Aber das sind langfristige Lösungen für ein akutes kurzfristiges Problem, das die Fed und andere Zentralbanker dazu veranlasst hat, durch stetig steigende Zinsen eine Rezession zu riskieren, um das 2%-Ziel zu erreichen. Im Falle der Fed bedeutet dies, dass sie aufgrund der globalen Dominanz des Dollars auch andere Länder in Gefahr bringt.

Einige fragen sich angesichts der sich abzeichnenden neuen Normalität, ob es das wert ist.

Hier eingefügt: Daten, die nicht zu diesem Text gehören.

Organism: Homo sapiens
Source: Enrichr library LINCS L1000 Chem Pert
Set type: genes differentially expressed after treatment with a drug or compound
Resource: https://clue.io/

Up-regulated or higher (48):
AASS, ABCA4, ABHD2, ADH5, APC2, BIRC2, BMAL1, C19orf53, C6orf62, CACNA1G, CASC3, CD163, CDC42EP1, CEP76, CHD3, COLGALT2, CPD, CRELD2, DCK, DNAH17, DTNA, EPS8L2, ERAL1, FAIM, FBXL12,
FLJ42627, GRN, GTF2H3, HAVCR1, HTR3A, IFT122, KCNJ12, KDELR2, KIR2DS5, KIR3DL1, LIMCH1, LMO4, NKAPD1, NR3C2, NR4A3, PLCE1, PRPF18, SDHB, STIMATE, TANK, TGM1, TLCD3A, UTP25

Down-regulated or lower (31):
- AFF1 (ALF transcription elongation factor 1)
- ARHGAP25 (Rho GTPase activating protein 25)
- ATP2B1 (ATPase plasma membrane Ca2+ transporting 1)
- ATP5MJ (ATP synthase membrane subunit j)
- ATP8A1 (ATPase phospholipid transporting 8A1)
- BABAM2 (BRISC and BRCA1 A complex member 2)
- BAHCC1 (BAH domain and coiled-coil containing 1)
- BEX4 (brain expressed X-linked 4)
- DAXX (death domain associated protein)
- DDX23 (DEAD-box helicase 23)
- DENR (density regulated re-initiation and release factor)
- ESRRA (estrogen related receptor alpha)
- FBXO38 (F-box protein 38)
- IARS2 (isoleucyl-tRNA synthetase 2, mitochondrial)
- IL12A (interleukin 12A)
- IL17RC (interleukin 17 receptor C)
- NUS1P3 (NUS1 pseudogene 3)
- OR10J1 (olfactory receptor family 10 subfamily J member 1)
- PIN1P1 (peptidylprolyl cis/trans isomerase, NIMA-interacting 1 pseudogene 1)
- PTPN1 (protein tyrosine phosphatase non-receptor type 1)
- RECK (reversion inducing cysteine rich protein with kazal motifs)
- SRCAP (Snf2 related CREBBP activator protein)
- TP53BP1 (tumor protein p53 binding protein 1)
- ZNF787 (zinc finger protein 787)
- ZNF821 (zinc finger protein 821)
- ZNF83 (zinc finger protein 83)
- ZNF862 (zinc finger protein 862)
- ZNHIT3 (zinc finger HIT-type containing 3)
- ZSCAN12 (zinc finger and SCAN domain containing 12)
- ZYX (zyxin)
- ZZEF1 (zinc finger ZZ-type and EF-hand domain containing 1)

Gene list: CPC009 HA1E 6H-BRD-K49094915-10.0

Der ehemalige Chefvolkswirt des Internationalen Währungsfonds Olivier Blanchard, derzeit Senior Fellow am Peterson Institute for International Economics, befürwortet seit langem ein höheres Inflationsziel und argumentiert, dass die Kosten einer Inflation von 2 % im Vergleich zu 4 % minimal sind, während die höhere Rate den Zentralbanken mehr politischen Spielraum zur Steuerung der Wirtschaft gibt.

Im aktuellen Umfeld, so schrieb er kürzlich in der Financial Times, könnten sie die letzten Schritte zurück zu 2% als zu schmerzhaft empfinden.

"Ich vermute, dass, wenn die Inflation im Jahr 2023 oder 2024 wieder auf 3% gesunken ist, eine intensive Debatte darüber geführt werden wird, ob es sich lohnt, die Inflation auf 2% zu senken, wenn dies mit einer weiteren deutlichen Verlangsamung der Wirtschaftstätigkeit einhergeht", schrieb Blanchard. "Es würde mich überraschen, wenn die Zentralbanken das Ziel offiziell verschieben würden, aber sie könnten beschließen, noch eine Weile über diesem Ziel zu bleiben."